▸ **DATA FOR THE TASK**
Gene set: HYPOMYELINATING LEUKODYSTROPHY
Species: Homo sapiens
Database: Enrichr library ClinVar 2025
Set type: genes associated with a disease
Resource: https://www.ncbi.nlm.nih.gov/clinvar/

Genes (13):
AIMP1 GCDH GJC2 HIKESHI HSPD1 POLR1D POLR3A POLR3B PYCR2 RARS1 SNAP29 TUBB4A VPS11
KLF10 (KLF transcription factor 10)
Homo sapiens, ChEA3 tissue library, retina

Content: genes co-expressed with the factor in samples of this tissue

Co-expressed genes (300):
GADD45A, STARD5, TEAD3, SYPL1, PGRMC2, JUN, TMEM87B, HACD2, TNFRSF10B, TUFT1, RAB12, TAF13, SWAP70, FOXD2, JPH2, CCN1, PRKCI, ELF1, ACVR1, SRF, PPP1R15A, CMPK1, MYL12A, MTPN, YES1,
FERMT2, JAZF1, UTP3, TMEM43, KANK2, UBE2H, AHCYL1, CHMP4B, ARCN1, TIMP2, BMP1, EMP1, PLOD2, CHSY1, LIMS1, EDEM1, EVC, MSANTD3, TXNIP, REEP3, UBE2J1, CAST, HEXIM1, TMEM123, SCPEP1,
WDFY1, RAD23B, PAWR, TGOLN2, PERP, ARHGEF10, CAPN2, S100A3, PKP2, CLIC4, ACTR2, SPEG, GOLGA5, KCTD9, CSRNP1, CLCF1, CLINT1, MUC1, TMED2, DSG2, VAMP7, LRRFIP1, NOD1, PPP1R13L, LAMC1,
HTR7P1, CDK11A, IL12A, PTP4A1, ADRB2, TGIF1, RRAS2, PLS3, BTG3, AMTN, IER2, DSTN, MOSPD1, ZDHHC7, RBM24, CD99, MLXIP, ADAM9, ANXA1, FRMD6, SDC4, RP11-168J18.6, REXO2, PLPP1, ANTXR1,
ESYT2, SBDS, NRBF2, CDV3, KLF5, ERO1A, LATS2, PRICKLE4, MYL12B, CCDC59, PHLDA3, KRT10, EIF2AK4, CCDC71L, ALDH1B1, SLC35D2, LOXL2, TRAM2, CAP2, CTTN, OPN3, NAA50, SEC24D, TWF1, S100A2,
CREB3L2, TIPARP, MAFG, CALD1, RNF39, SEC23A, ITPRIP, LTB4R, TRAM1, MYL9, GLTP, SERTAD3, ZDHHC20, TM9SF3, BTN2A1, SPTSSA, FAM114A1, LEPROT, RHOA, DDR2, CH17-260O16.1, LAMP1, AC013461.1, PGGHG, PDLIM7,
TWIST1, LOX, GLIPR2, THOC6, CPNE3, IARS2, VPS26A, EIF3J, RHBDF1, TPM4, CASP7, BAX, GCSAM, GOLM2, SUCLG2, DAPK3, GBE1, MYLK, LRRC42, CERCAM, PLK2, PABPC4, EXT1, UBE2A, KDSR,
SMAD7, KLHL5, B3GNT9, MRPS10, SPTLC1, FOXA1, TAGLN2, CHMP1B, GAR1, SAP30, TPM1, CPOX, NR2F2, ANXA5, AJUBA, RBMS1, MGAT4B, LMNTD2, DPM1, FOSL2, CH507-42P11.8, CRTAP, TPCN1, FLNA, C5orf15,
FAS, RAB13, YME1L1, ARRDC4, TMEM165, PXDN, IGFBP7, PXDC1, DEGS1, FHL3, LAPTM4A, GNG12, TCEAL9, DNAJC25-GNG10, FKBP9, RALB, DSC3, MCL1, SLC66A3, GAPDHS, RALBP1, MMP14, RASSF7, UGCG, RP4-614O4.11,
RGL3, ACKR3, NIPAL4, ITGB5, PDE1C, ACTR3, NR2F1, BLOC1S2, STX4, POFUT2, NAGS, ITGB1, ATP10D, RIDA, TRIM5, UCN2, ARHGEF1, EGR1, DLG1, TRIAP1, RRAS, MYOF, CD58, POGLUT3, ARPC2,
CTSB, ERLIN1, PALLD, TUBB6, ZNF703, MTMR11, DUOXA1, PALM2AKAP2, RBM7, NAT1, MAP7D3, WNT3, PPM1M, XRCC4, SPOCD1, ELK3, PARVA, CCDC9B, SMARCA1, UACA, ACTN1, GATA6, FBN1, LTV1, GTF2E2,
TMEM263, CEMIP, HSPB1, SPAG1, ARPC5, VPS4B, EIF5B, SRPX, SLC25A43, DMRT3, ARF4, NUS1, AC093616.4, TGFBI, FSTL1, RPS27L, MPZL1, TMBIM1, CCDC47, LGALS2, LRRC8E, MTDH, MYH9, EHD2, ZYX
# muscle of ductus deferens

Organism: Mus musculus
Source: Alliance of Genome Resources curated wild-type expression
Aspect: anatomical structure

Genes expressed here (8):
- Cd24a (CD24a antigen): (TS25, RNA in situ)
- Dnmt1 (DNA methyltransferase 1): (TS25, RNA in situ)
- Dnmt3a (DNA methyltransferase 3A): (TS25, RNA in situ)
- Fgf9 (fibroblast growth factor 9): (TS25, RNA in situ)
- Ilf3 (interleukin enhancer binding factor 3): (TS25, RNA in situ)
- Kdm1a (lysine (K)-specific demethylase 1A): (TS24, RNA in situ); (TS26, RNA in situ); 2 more
- Myh11 (myosin, heavy polypeptide 11, smooth muscle): (TS28, immunohistochemistry) PMID:11121372; (TS28, knock-in reporter) PMID:33356387; 1 more
- Mylk (myosin, light polypeptide kinase): (TS28, RNA in situ) PMID:11121372

Identifier: EMAPA:29270
Parent terms: part of ductus deferens
Child terms with annotated genes: circular muscle of ductus deferens (1); longitudinal muscle of ductus deferens (1)
# PMC9170821-JCMM-26-3183-s001.xlsx-Oligo DAPI ERG VaD Vs NC-Gene ERG

Organism: Homo sapiens
Source: Enrichr library Rummagene transcription factors
Set type: gene sets mined from supplementary tables of open-access papers
Resource: https://rummagene.com/

Genes (550):
NKAIN2 PLCG2 PPP6R3 CCDC81 OGA SRCIN1 CWF19L2 DYRK1A EML1 KALRN TAOK3 POLR2F MT-ND4L NDRG2 CACYBP EIF4G2 SMAD1 HSP90AB1 ATP5F1B DDX6 ARRDC3 FBXO11 MYH11 TRIO ANKAR
NEK3 SEMA6A ZFAND2A CARS1 JDP2 MAIP1 DNAJB6 SLC4A8 ITPR2 ACTB FBXO32 TMPRSS5 CALM1 PPM1H RAB30 ABCA8 APLP2 KCNMB4 CCT6A PRMT2 ZNF189 TECR MXD1 IL17RB PALM2AKAP2
SLC39A6 CCDC88A GKAP1 TTLL7 SELENOW RUVBL2 ANKRD28 MPDZ LINGO1 ADAM17 UNC5C AFMID PTGES3 MFAP3L IER5 FAM13C UBE2B JMJD6 SON CPB2 FKBP5 ZFAND5 SHROOM4 PCBP1 CNTNAP4
SEMA4D PRKD1 TMEFF2 MEIS1 CLDND1 BCLAF1 NME9 KLF9 DLC1 NALCN KCTD8 XPO1 HECW2 TCP1 LRIG1 PPP1R16B PNISR ADAMTS18 PAQR3 KIZ CNTN2 FAM171B BAG3 ST13 TBCD
DDX5 ZNF706 PPP2R2B BOK SQSTM1 TRA2B KATNIP XYLT1 RASGEF1B DNTTIP2 CCT4 CTNND2 SLC25A48 NUDC PPM1K MAP1A ZNF106 ST13P4 MOB4 CRYBG3 SOX2 SOS1 ADAM19 MT-ND4 ZDHHC9
TCF25 RAPGEF5 CYP39A1 YARS1 CDKN1B STIP1 SLC1A3 LDLR CCDC59 RHOBTB3 LPAR1 KIAA1755 HSPA9 ST3GAL1 YY1 ZNF708 CYREN JUN ZKSCAN1 MBOAT2 TP53TG5 SLC3A2 SNX3 HP1BP3 EVA1C
TMEM135 NLGN4X LHFPL2 GLDN CTNNA3 ATP2C1 OSBPL1A SLC7A5 MT-ND2 GLUL UBR2 TRIM26 STAT3 TSC22D2 TANC1 HEY2 GYS1 BCL6 GIPC2 PGAP1 HSPD1 IKZF2 GAB2 MAP2K4 ZNF532
ELOVL5 NKAIN1 AHSA1 ABHD3 CCNI BCO2 FAM124A HSPA4 SLC5A11 WSB1 LRP4 TET3 NDE1 P4HA2 UNC5B GPHRA CPEB4 SNCA ZNF728 YWHAG COMMD10 CCT3 CUEDC1 KLF6 NLGN4Y
YWHAQ CREBRF UBQLN1 HSPE1 OSBPL8 MIB1 SLC22A15 MORC4 H3-3A SOD1 APTX MT-CO2 SH3BGR ZFYVE16 MAPK10 NAA16 PLPP1 TPT1P8 ZNF726 DPP10 FKBP4 PLPP4 PLOD3 HMGCS1 ZNF608
DUSP16 EIF2S2 HSPA4L BCAS2 SLC7A14 SKIC8 NAV2 CPEB2 HTATIP2 ZDHHC11 PDS5A HSPA1A COL18A1 IRS2 OPA1 CLU ABCA9 PLCL1 TAF7 SLC6A1 CASP7 MT-ND1 SPATA22 NT5DC1 COPA
KCNIP4 CNDP1 HIBCH SLIT2 FOS ATF3 PLA2G4C ZBTB16 DPH6 ADAM9 DYSF SLAIN1 QDPR PCBP3 DDX3X HERC4 KIF5B TCEAL9 ZNF281 USPL1 UTP23 BAALC KCNAB1 TRAPPC9 LANCL1
PFKFB3 GNAS KDM5A EIF5 DLL1 CERCAM HSPA1B EDA PPFIBP2 SORBS1 NUDT9 PDZD2 ASNS HYDIN ZNF718 PKDCC PGK1 SCD TUBA1B OPALIN ELAVL3 NHLRC3 CRYL1 FRK PLEKHA7
MT-CO3 ZCCHC2 TARS1 YTHDC1 PLOD1 PPP2R2A PLCXD1 TSPYL4 MTCH1 KANSL1L DOCK3 LRP1B MRPL18 MRPS6 GPHRB RELN ZNF652 PLEKHG1 MORF4L1 FGFR1 AZI2 PRR5L GAB4 PI16 SRRM2
EIF1 DNAJC1 TECPR2 UTY P4HA1 GRIA3 KIF19 KLRD1 PDE1A ZNF609 SESN3 FOXN2 RANGAP1 PMP2 MT-ATP6 HMGB1 RASGRF2 EEPD1 MT-CYB MAT2A TF MOG TIAM1 TPT1 MAPT
FMO5 CBR1 CERS6 RANBP3 ARHGAP5 GULP1 H3-5 ZNF483 ZNF732 ZNF716 PDE5A RORA SPATS2L SNAP23 UBL3 DGKE HNRNPF TMEM165 HSPA8 SGMS1 CA2 CKS2 GRID1 NRXN3 RNF169
SUGT1 DNAJB2 NUFIP2 ARFGEF3 PREX1 PROX1 RNF220 SETD5 EDIL3 MKRN3 USP9X ITPK1 ENOX2 ZDHHC20 SERPINH1 NAALADL2 STK39 SARAF OTUD7A CTTNBP2 SLC44A1 ABHD17B HSP90AB3P CLK1 PPP2CB
SPEN ADGRL3 WHRN PIEZO2 DOCK5 DPYD HSP90AA4P SOX10 RRAGD ATP11A CALN1 ANP32CP PTN CAST DAPK2 RPS15 LCOR FXR1 CAMK2D RPL37A MEIS2 ANAPC16 AZIN1 ZNF490 CRYAB
MT-ND3 ZNF595 RPL13 LARGE1 ZNF90 DYNLL1 GPIHBP1 DNAJB1 PAPOLA PTPN13 PDS5B FTL ELAPOR2 ABCA6 UBE2D3 MKNK2 KDM5D FTH1 TBC1D2 NKRF G0S2 ADAM10 B4GALT5 LPGAT1 LUC7L3
CIRBP ACTN2 MORF4L2 CCT5 DCC RALY NUCB1 RBFOX1 APP TMTC4 DNAJA4 PRMT3 INPP4B ADCY5 ZSWIM6 UBC DPYSL5 PPID ANKRD12 EFCAB7 SFMBT2 ITGB3BP NDRG1 SMARCA2 GPBP1
ZDHHC11B ENO4 HSPH1 ANP32A SMOC1 TLE4 ANKUB1 HSPB1 CHORDC1 JADE2 ZNF117 MSMO1 ASAP1 PDE4DIP HBP1 HSP90AA1 MBP PIGL CCDC7 SLC38A2 SLC13A3 DEPTOR IGF1R NR4A1 BNIP3L
DEDD2 PDXK PPP1R15A TENT4B LCORL LDB3 RPL37AP8 GXYLT2 AFF3 ZNF24 AHCTF1 CARNS1 PDLIM5 HNRNPA2B1 IRF2BP2 GTF2IRD1 PMVK MCU GSTO2 CADM2 IQCJ-SCHIP1 TMEM123 UBB IL6ST APOLD1
PWWP2A C1GALT1 REPS2 ITPRID2 PLEKHH2 ST13P5 PRKCA L3MBTL4 CDKL1 SERF2 LRRTM3 NAMPT DNAJA1 YPEL2 NOP58 ARHGEF7 SHMT1 SLC26A3 SPATA6 MFSD6 CLIP2 HNRNPU MOBP TXNIP PHLPP1

Study: PMC9170821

▸ **GOAL OF THE EXERCISE**
Taking the line with "- Fgf9 (fibroblast" as the first and the line with "SEMA4D PRKD1 TMEFF2" as the last, retype that stretch of the data above exactly, with no other lines.

▸ **OUTPUT FOR THIS EXERCISE**
- Fgf9 (fibroblast growth factor 9): (TS25, RNA in situ)
- Ilf3 (interleukin enhancer binding factor 3): (TS25, RNA in situ)
- Kdm1a (lysine (K)-specific demethylase 1A): (TS24, RNA in situ); (TS26, RNA in situ); 2 more
- Myh11 (myosin, heavy polypeptide 11, smooth muscle): (TS28, immunohistochemistry) PMID:11121372; (TS28, knock-in reporter) PMID:33356387; 1 more
- Mylk (myosin, light polypeptide kinase): (TS28, RNA in situ) PMID:11121372

Identifier: EMAPA:29270
Parent terms: part of ductus deferens
Child terms with annotated genes: circular muscle of ductus deferens (1); longitudinal muscle of ductus deferens (1)
# PMC9170821-JCMM-26-3183-s001.xlsx-Oligo DAPI ERG VaD Vs NC-Gene ERG

Organism: Homo sapiens
Source: Enrichr library Rummagene transcription factors
Set type: gene sets mined from supplementary tables of open-access papers
Resource: https://rummagene.com/

Genes (550):
NKAIN2 PLCG2 PPP6R3 CCDC81 OGA SRCIN1 CWF19L2 DYRK1A EML1 KALRN TAOK3 POLR2F MT-ND4L NDRG2 CACYBP EIF4G2 SMAD1 HSP90AB1 ATP5F1B DDX6 ARRDC3 FBXO11 MYH11 TRIO ANKAR
NEK3 SEMA6A ZFAND2A CARS1 JDP2 MAIP1 DNAJB6 SLC4A8 ITPR2 ACTB FBXO32 TMPRSS5 CALM1 PPM1H RAB30 ABCA8 APLP2 KCNMB4 CCT6A PRMT2 ZNF189 TECR MXD1 IL17RB PALM2AKAP2
SLC39A6 CCDC88A GKAP1 TTLL7 SELENOW RUVBL2 ANKRD28 MPDZ LINGO1 ADAM17 UNC5C AFMID PTGES3 MFAP3L IER5 FAM13C UBE2B JMJD6 SON CPB2 FKBP5 ZFAND5 SHROOM4 PCBP1 CNTNAP4
SEMA4D PRKD1 TMEFF2 MEIS1 CLDND1 BCLAF1 NME9 KLF9 DLC1 NALCN KCTD8 XPO1 HECW2 TCP1 LRIG1 PPP1R16B PNISR ADAMTS18 PAQR3 KIZ CNTN2 FAM171B BAG3 ST13 TBCD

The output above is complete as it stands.